Le « parler vrai » de Michel Bourlet

L’ex-procureur du Roi de Neufchâteau, gestionnaire du dossier Dutroux, sort un livre de souvenirs. Son « échec personnel » : Fourniret.

Journaliste au service Société Temps de lecture: 3 min

L’ex-procureur du Roi de Neufchâteau, Michel Bourlet, admis à la pension depuis le début de l’année 2009, est un homme entier et têtu. Sa Traque au loup qu’il publie aux éditions Luc Pire aurait pu se concentrer, pour assurer un prévisible succès de diffusion, à l’affaire qui fit sa notoriété : l’arrestation de Marc Dutroux et cette interminable enquête qui aboutit, neuf ans plus tard, à la condamnation par la cour d’assises du Luxembourg du pervers de Marcinelle, de son épouse Michelle Martin, de son complice Michel Lelièvre et de Michel Nihoul. Le premier titre de son ouvrage, agrémenté de nombreuses citations qui disent sa passion de la littérature et de l’Histoire, devait d’ailleurs emprunter le pluriel et s’intituler « La traque aux loups ». Mais la bête, pour lui, est unique. Plus que Dutroux, c’est Michel Fourniret « l’Ogre des Ardennes » qui lui trotte dans la conscience. « Dutroux, c’est une affaire qui m’a touché au plus haut point, explique-t-il sans surprise. Mais Fourniret, c’était un cadavre dans mon jardin, une affaire encore plus grave ! » C’est en effet sur ses terres (judiciaires) qu’est d’abord découvert le cadavre de Céline Saison à Sugny. L’affaire est confiée au juge Jean-Marc Connerotte. Un an plus tard, les

restes de Mananya Thumphong sont retrouvés à Nollevaux, à quelques centaines de mètres du domicile de Michel Bourlet. Le juge Connerotte est persuadé que l’auteur du double crime est un forestier, habitué de la région.

Mais les autorités judiciaires françaises ignorent les demandes de renseignements issus de Neufchâteau. Et lorsque Michel Fourniret est arrêté en juin 2003 après avoir tenté d’enlever une jeune fille à Ciney, la conviction de Connerotte et de Bourlet est forgée : ce forestier est un des suspects probables du double assassinat dont ils gèrent les dossiers.
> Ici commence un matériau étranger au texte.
MapMan bin: Coenzyme metabolism > iron-sulfur cluster assembly machinery > plastidial SUF system > assembly phase > SUF-SE sulfur transfer complex > cysteine desulfurase activator component SUF-E2/3
Species: Marchantia polymorpha
Database: MapMan bin assignment (PLAZA 5.0)
Identifier: 7.11.1.1.2.3
Parent terms: is a Coenzyme metabolism > iron-sulfur cluster assembly machinery > plastidial SUF system > assembly phase > SUF-SE sulfur transfer complex

Genes assigned to this bin (1):
- Mapoly0102s0027
Organism: Calamus simplicifolius
Source: MapMan bin assignment (PLAZA 5.0)

Genes assigned to this bin (3):
- CALSI_Maker00000704
- CALSI_Maker00028763
- CALSI_Maker00038978

MapMan bin: Carbohydrate metabolism > plastidial glycolysis > phosphoglycerate mutase
Identifier: 3.12.6
Parent terms: is a Carbohydrate metabolism > plastidial glycolysis
Organism: Beta vulgaris
Source: MapMan bin assignment (PLAZA 5.0)

DCL1-HYL1 biogenesis complex (4):
EL10Ac7g16220, EL10Ac5g11229, EL10Ac5g12190, EL10Ac1g00162

Association factor (2):
EL10Ac4g07904, EL10Ac5g11049

Recruitment factor (1):
EL10Ac3g05671

HYL1-interacting scaffold factor (1):
EL10Ac9g21102

Nuclear export factor (1):
EL10Ac4g09231

Nuclease (1):
EL10Ac6g15698

Recruiting factor (2):
EL10Ac8g18574, EL10Ac8g19500

AGO1-regulatory protein (1):
EL10Ac9g21823

Uridylation and cytidylation (2):
EL10Ac1g00917, EL10Ac2g04700

MapMan bin: RNA processing > mRNA silencing > miRNA pathway
Identifier: 16.9.2
Parent terms: is a RNA processing > mRNA silencing
Child terms with annotated genes: RNA processing > mRNA silencing > miRNA pathway > DCL1-HYL1 miRNA biogenesis complex (4); RNA processing > mRNA silencing > miRNA pathway > pri-miRNA-DCL1 association factor (DAWDLE) (2); RNA processing > mRNA silencing > miRNA pathway > pri-miRNA recruitment factor (STV1) (1); RNA processing > mRNA silencing > miRNA pathway > HYL1-interacting scaffold factor (CARP9) (1); RNA processing > mRNA silencing > miRNA pathway > miRNA nuclear export factor (HASTY) (1); RNA processing > mRNA silencing > miRNA pathway > miRNA nuclease (SDN1) (1); RNA processing > mRNA silencing > miRNA pathway > miRNA recruiting factor (AGO1/AGO10) (2); RNA processing > mRNA silencing > miRNA pathway > AGO1-regulatory protein (SQN) (1); RNA processing > mRNA silencing > miRNA pathway > miRNA uridylation and cytidylation (2)
Protein translocation > nucleus > nucleocytoplasmic transport > cargo receptor activities > export karyopherin (XPO7)
Aquilegia oxysepala, MapMan bin assignment (PLAZA 5.0)

Identifier: 23.5.1.2.14
Parent terms: is a Protein translocation > nucleus > nucleocytoplasmic transport > cargo receptor activities

Genes assigned to this bin (2):
- Aqoxy1G01517
- Aqoxy5G00851
Clusters of the STRING functional association network
Organism: Capsicum annuum
Each line gives the genes, then the name.

T459_23666, T459_16211, T459_04605, T459_05421, T459_05426 -> Malectin domain, and Pattern recognition receptor signaling pathway
T459_24459, T459_23521, T459_30932, T459_26796, T459_10928, T459_11166, T459_14458, T459_17982, T459_35453, T459_33406, T459_33234, T459_32836, T459_32147, T459_31992, T459_29860, T459_30766, T459_26789, T459_26810, T459_24768, T459_26029, T459_18943, T459_19954, T459_20024, T459_20025, T459_20699, T459_15644, T459_17346, T459_11197, T459_11594, T459_11747, T459_11936, T459_12060, T459_07547, T459_07869, T459_08225, T459_09688, T459_10612, T459_10775, T459_10867, T459_04134, T459_04307, T459_05423, T459_05441, T459_05747, T459_06294, T459_06470, T459_01783, T459_02164, T459_02677 -> Mixed, incl. Proline-rich receptor-like protein kinase PERK1-13-like, and Wall-associated receptor kinase C-terminal
T459_24459, T459_23521, T459_30932, T459_26796, T459_10928, T459_11166, T459_14458, T459_17982, T459_35453, T459_33406, T459_33234, T459_32836, T459_32147, T459_31992, T459_30766, T459_26789, T459_26810, T459_26029, T459_18943, T459_19954, T459_20024, T459_20025, T459_15644, T459_17346, T459_11197, T459_11594, T459_11747, T459_11936, T459_12060, T459_07547, T459_07869, T459_08225, T459_09688, T459_10612, T459_10775, T459_04134, T459_04307, T459_05423, T459_05441, T459_05747, T459_06294, T459_06470, T459_01783, T459_02677 -> Mostly uncharacterized, incl. Proline-rich receptor-like protein kinase PERK1-13-like, and Wall-associated receptor kinase C-terminal
T459_24459, T459_23521, T459_26796, T459_10928, T459_14458, T459_17982, T459_35453, T459_32836, T459_32147, T459_26029, T459_19954, T459_20025, T459_15644, T459_17346, T459_11197, T459_11594, T459_07547, T459_08225, T459_09688, T459_10775, T459_04134, T459_04307, T459_05423, T459_05747, T459_02677 -> Mixed, incl. Proline-rich receptor-like protein kinase PERK1-13-like, and Receptor-like cytosolic serine/threonine-protein kinase RBK1/2/STUNTED
T459_24459, T459_26796, T459_10928, T459_14458, T459_17982, T459_32836, T459_32147, T459_26029, T459_19954, T459_20025, T459_15644, T459_11197, T459_09688, T459_04307, T459_05423 -> Mixed, incl. Proline-rich receptor-like protein kinase PERK1-13-like, and PAN-like domain
T459_10928, T459_32836, T459_32147, T459_26029, T459_19954, T459_15644, T459_09688, T459_04307 -> Mixed, incl. Legume lectin, beta chain, Mn/Ca-binding site, and Receptor-like cytosolic serine/threonine-protein kinase RBK1/2/STUNTED
T459_24459, T459_26796, T459_14458, T459_17982, T459_20025, T459_11197, T459_05423 -> Mixed, incl. D-mannose binding lectin, and Malectin domain
T459_23521, T459_35453, T459_17346, T459_11594, T459_07547, T459_08225, T459_10775, T459_04134, T459_05747, T459_02677 -> Mixed, incl. Calcium-binding EGF-like domain, and Receptor-like cytosolic serine/threonine-protein kinase RBK1/2/STUNTED
T459_23521, T459_11594, T459_08225, T459_05747, T459_02677 -> Mixed, incl. Calcium-binding EGF-like domain, and Receptor-like cytosolic serine/threonine-protein kinase RBK1/2/STUNTED
T459_11166, T459_33406, T459_33234, T459_30766, T459_26789, T459_26810, T459_18943, T459_20024, T459_11747, T459_11936, T459_07869, T459_10612, T459_05441, T459_06294, T459_01783 -> Mixed, incl. Legume lectin, alpha chain, conserved site, and NAF domain
T459_26789, T459_20024, T459_07869, T459_05441, T459_06294, T459_01783 -> Mixed, incl. Legume lectin, alpha chain, conserved site, and LEAF RUST 10 DISEASE-RESISTANCE LOCUS RECEPTOR-LIKE PROTEIN KINASE-like 1.1/1.2/1.3/1.4/1.5
T459_30766, T459_26810, T459_18943, T459_11936, T459_10612 -> Mixed, incl. EGF-like calcium-binding domain, and Wall-associated receptor kinase C-terminal
T459_00921, T459_00904, T459_07076, T459_05494, T459_10566, T459_15173, T459_16635, T459_34856, T459_33630, T459_33384, T459_33236, T459_32905, T459_29337, T459_26769, T459_26792, T459_23123, T459_18939, T459_20701, T459_16787, T459_15068, T459_15113, T459_06471, T459_03918 -> Mostly uncharacterized, incl. Response to cycloheximide, and Receptor-like cytosolic serine/threonine-protein kinase RBK1/2/STUNTED
T459_00904, T459_07076, T459_05494, T459_10566, T459_15173, T459_16635, T459_33630, T459_26792, T459_18939, T459_15068, T459_15113, T459_06471 -> Mostly uncharacterized, incl. Growth factor receptor cysteine-rich domain superfamily, and Serine/threonine-protein kinase-like protein CCR3/CCR4
T459_07076, T459_05494, T459_10566, T459_15173, T459_16635, T459_15068, T459_15113 -> Mixed, incl. Growth factor receptor cysteine-rich domain superfamily, and Serine/threonine-protein kinase-like protein CCR3/CCR4
T459_00904, T459_33630, T459_26792, T459_18939, T459_06471 -> Mixed, incl. Wall-associated receptor kinase C-terminal, and LEAF RUST 10 DISEASE-RESISTANCE LOCUS RECEPTOR-LIKE PROTEIN KINASE-like 1.1/1.2/1.3/1.4/1.5
T459_00921, T459_34856, T459_33384, T459_33236, T459_32905, T459_29337, T459_26769, T459_23123, T459_20701, T459_16787, T459_03918 -> Mixed, incl. Receptor-like cytosolic serine/threonine-protein kinase RBK1/2/STUNTED, and Response to cycloheximide
T459_34856, T459_33384, T459_33236, T459_29337, T459_23123 -> Mixed, incl. Response to cycloheximide, and Receptor-like cytosolic serine/threonine-protein kinase RBK1/2/STUNTED
T459_00921, T459_32905, T459_20701, T459_16787, T459_03918 -> Mixed, incl. Receptor-like cytosolic serine/threonine-protein kinase RBK1/2/STUNTED, and Detection of hormone stimulus
T459_33795, T459_30280, T459_35214, T459_30911, T459_26788, T459_22114, T459_08395, T459_03885 -> Mixed, incl. Kinase associated domain 1, and Pattern recognition receptor signaling pathway
T459_30000, T459_19951, T459_20357, T459_18537, T459_11525, T459_01912 -> Mixed, incl. Pattern recognition receptor signaling pathway, and Receptor-like cytosolic serine/threonine-protein kinase RBK1/2/STUNTED
T459_27969, T459_01734, T459_05671, T459_04421, T459_13118, T459_11804, T459_33199, T459_31637, T459_27249, T459_23197, T459_20594 -> Mixed, incl. NAF domain, and Pattern recognition receptor signaling pathway
T459_27969, T459_01734, T459_13118, T459_31637, T459_23197, T459_20594 -> Mixed, incl. Pattern recognition receptor signaling pathway, and NAF domain
T459_05671, T459_04421, T459_11804, T459_33199, T459_27249 -> Protein serine/threonine/tyrosine kinase activity, and Enzyme-linked receptor protein signaling pathway
T459_05437, T459_30847, T459_27994, T459_21024, T459_11049 -> Mixed, incl. Proline-rich receptor-like protein kinase PERK1-13-like, and Positive regulation of transcription elongation from RNA polymerase II promoter
T459_06692, T459_12025, T459_01857, T459_34235, T459_29861, T459_28511, T459_06841 -> Mixed, incl. Pattern recognition receptor signaling pathway, and Cortical microtubule
T459_23278, T459_08593, T459_13162, T459_17157, T459_09000 -> Mixed, incl. Serine/threonine-protein kinase-like protein CCR3/CCR4, and Receptor-like protein kinase ANXUR1-like
T459_21378, T459_31996, T459_34413, T459_34097, T459_28379, T459_24628, T459_03347, T459_22827, T459_22923, T459_25063, T459_30699, T459_29750, T459_15366, T459_23723, T459_10231, T459_06226, T459_25256, T459_08476, T459_11329, T459_20616, T459_35200, T459_34196, T459_33326, T459_33172, T459_29060, T459_29336, T459_31555, T459_27966, T459_28590, T459_25089, T459_25720, T459_26313, T459_26296, T459_26310, T459_23335, T459_22128, T459_19323, MLO-5, T459_20862, T459_13920, T459_14016, T459_11571, T459_13430, T459_10645, T459_06813, T459_00187, T459_01497, T459_01764, T459_02849 -> Mixed, incl. Calcium-dependent protein kinase activity, and Respiratory burst NADPH oxidase
T459_34413, T459_34097, T459_28379, T459_24628, T459_22923, T459_30699, T459_10231, T459_06226, T459_25256, T459_08476, T459_11329, T459_35200, T459_34196, T459_33172, T459_29336, T459_31555, T459_27966, T459_25089, T459_26296, T459_22128, T459_19323, T459_13920, T459_11571, T459_13430, T459_10645, T459_00187, T459_01764 -> Respiratory burst NADPH oxidase, and Calcium-dependent protein kinase activity
T459_34413, T459_34097, T459_28379, T459_22923, T459_30699, T459_10231, T459_06226, T459_25256, T459_08476, T459_33172, T459_29336, T459_31555, T459_27966, T459_25089, T459_26296, T459_22128, T459_19323, T459_13920, T459_11571, T459_13430, T459_10645, T459_00187 -> Respiratory burst NADPH oxidase, and Calcium-dependent protein kinase activity
T459_34413, T459_34097, T459_22923, T459_10231, T459_25256, T459_08476, T459_33172, T459_19323, T459_11571, T459_13430, T459_10645, T459_00187 -> Respiratory burst NADPH oxidase, and Calcium-dependent protein kinase activity
T459_34413, T459_34097, T459_22923, T459_11571, T459_13430, T459_10645 -> Respiratory burst NADPH oxidase, and Calcium-dependent protein kinase activity
T459_30699, T459_06226, T459_29336, T459_31555, T459_25089, T459_13920 -> Mixed, incl. Calcium-dependent protein kinase activity, and Protein serine/threonine/tyrosine kinase activity
T459_21378, T459_03347, T459_29750, T459_15366, T459_23723, T459_20616, T459_29060, T459_28590, T459_25720, T459_26313, T459_26310, T459_20862, T459_14016, T459_01497, T459_02849 -> Mo25-like, and Calcium-dependent protein kinase activity
T459_03347, T459_29750, T459_15366, T459_20616, T459_29060, T459_26313, T459_26310, T459_20862, T459_01497, T459_02849 -> Mo25-like, and Calcium-dependent protein kinase activity
T459_29750, T459_20616, T459_29060, T459_26310, T459_02849 -> Mo25-like, and Calcium-dependent protein kinase activity
T459_32181, T459_33879, T459_07099, T459_31008, T459_10736 -> Tyrosine kinase, catalytic domain, and Small heat shock protein
PTP1, MAPK4-2, T459_09066, T459_25959, T459_24746, CaWRKY-a, T459_32791, T459_28321, T459_29825, T459_29834, MAPKK5, T459_34805, T459_14793, WRKY2, T459_16927, T459_20517, T459_35213, T459_34089, T459_34088, T459_33823, T459_33833, T459_33826, T459_33835, T459_33657, T459_33827, T459_32861, T459_26699, T459_28238, T459_24050, T459_21581, T459_22181, T459_20413, MK1, T459_17174, T459_14349, T459_12149, T459_12654, MK2, T459_08780, T459_09548, T459_05885, T459_00239, T459_00303, T459_01535, T459_02130, T459_02808, T459_03477, T459_03764, MKK1 -> MAPK cascade, and MAP kinase phosphatase activity
PTP1, MAPK4-2, T459_09066, T459_24746, CaWRKY-a, T459_32791, T459_28321, T459_29825, MAPKK5, T459_34805, T459_14793, WRKY2, T459_16927, T459_20517, T459_35213, T459_34089, T459_33833, T459_33826, T459_33835, T459_33657, T459_33827, T459_26699, T459_28238, T459_24050, T459_21581, T459_22181, T459_20413, MK1, T459_17174, T459_14349, T459_12149, MK2, T459_08780, T459_09548, T459_05885, T459_00239, T459_00303, T459_02808, T459_03477, T459_03764, MKK1 -> Mixed, incl. MAP kinase activity, and MAP kinase phosphatase activity
PTP1, MAPK4-2, T459_09066, T459_24746, CaWRKY-a, T459_32791, T459_28321, MAPKK5, T459_34805, T459_14793, WRKY2, T459_16927, T459_20517, T459_35213, T459_33657, T459_26699, T459_28238, T459_24050, T459_21581, T459_22181, T459_20413, MK1, T459_17174, T459_14349, T459_12149, MK2, T459_08780, T459_09548, T459_05885, T459_00239, T459_00303, T459_03477, T459_03764, MKK1 -> Mixed, incl. MAP kinase activity, and Signal transduction by L1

Les autorités judiciaires françaises rechignent toujours à communiquer avec Neufchâteau. Tout comme, affirme Michel Bourlet, le parquet de Dinant en possession d’éléments qui auraient dû, selon le Code d’instruction criminel, être transmis à Neufchâteau en charge des deux faits principaux d’assassinats. « L’affaire Fourniret est plus concrète, estime Michel Bourlet. Elle est dans la chair. » Et on peut le comprendre : Fourniret évoluait sur son territoire ; son épouse Monique Olivier fit partie de la chorale dans laquelle il chante actuellement ; l’Ogre des Ardennes effectua lui-même des coupes claires dans des bois proches de sa propriété. « Cette affaire reste pour moi un échec personnel », enrage l’ex-procureur. Selon lui, les silences (essentiellement) français et ceux du parquet de Dinant ont démontré que rien n’avait été retenu de l’affaire Dutroux et des recommandations de la Commission d’enquête

parlementaire. « Il y a encore des enseignements à tirer de l’affaire Fourniret », assure-t-il.

Le coup de gueule sur Fourniret a motivé le livre de Michel Bourlet. L’ex-magistrat, entier comme à son habitude, n’a pas la prétention de tracer toute la vérité historique des affaires dont il fut l’un des principaux acteurs (GIA, Titres volés, Dutroux, etc.). L’Histoire, rappelle-t-il dans son livre, est œuvre d’historiens. « Je n’ai voulu qu’apporter mon témoignage de première main », dit-il modestement.

Il parle aussi abondamment de l’affaire Dutroux, tentant de faire le tri entre ce qui fut dans son parquet et le récit médiatique qui en fut rapporté. Le procureur Bourlet apporte son soutien indéfectible au juge Connerotte dont les méthodes et la compétence furent tellement contestées. « A tort, estime-t-il. Et s’il était venu témoigner à Arlon après avoir arrêté Fourniret, les commentaires à son égard auraient été autres. »

Michel Bourlet a raison. Son livre n’est qu’un témoignage. Mais de première main. Il ouvre des fenêtres sur des scènes méconnues des affaires extraordinaires connues au cours des quinze dernières années par le petit et souvent méprisé parquet « rural » de Neufchâteau.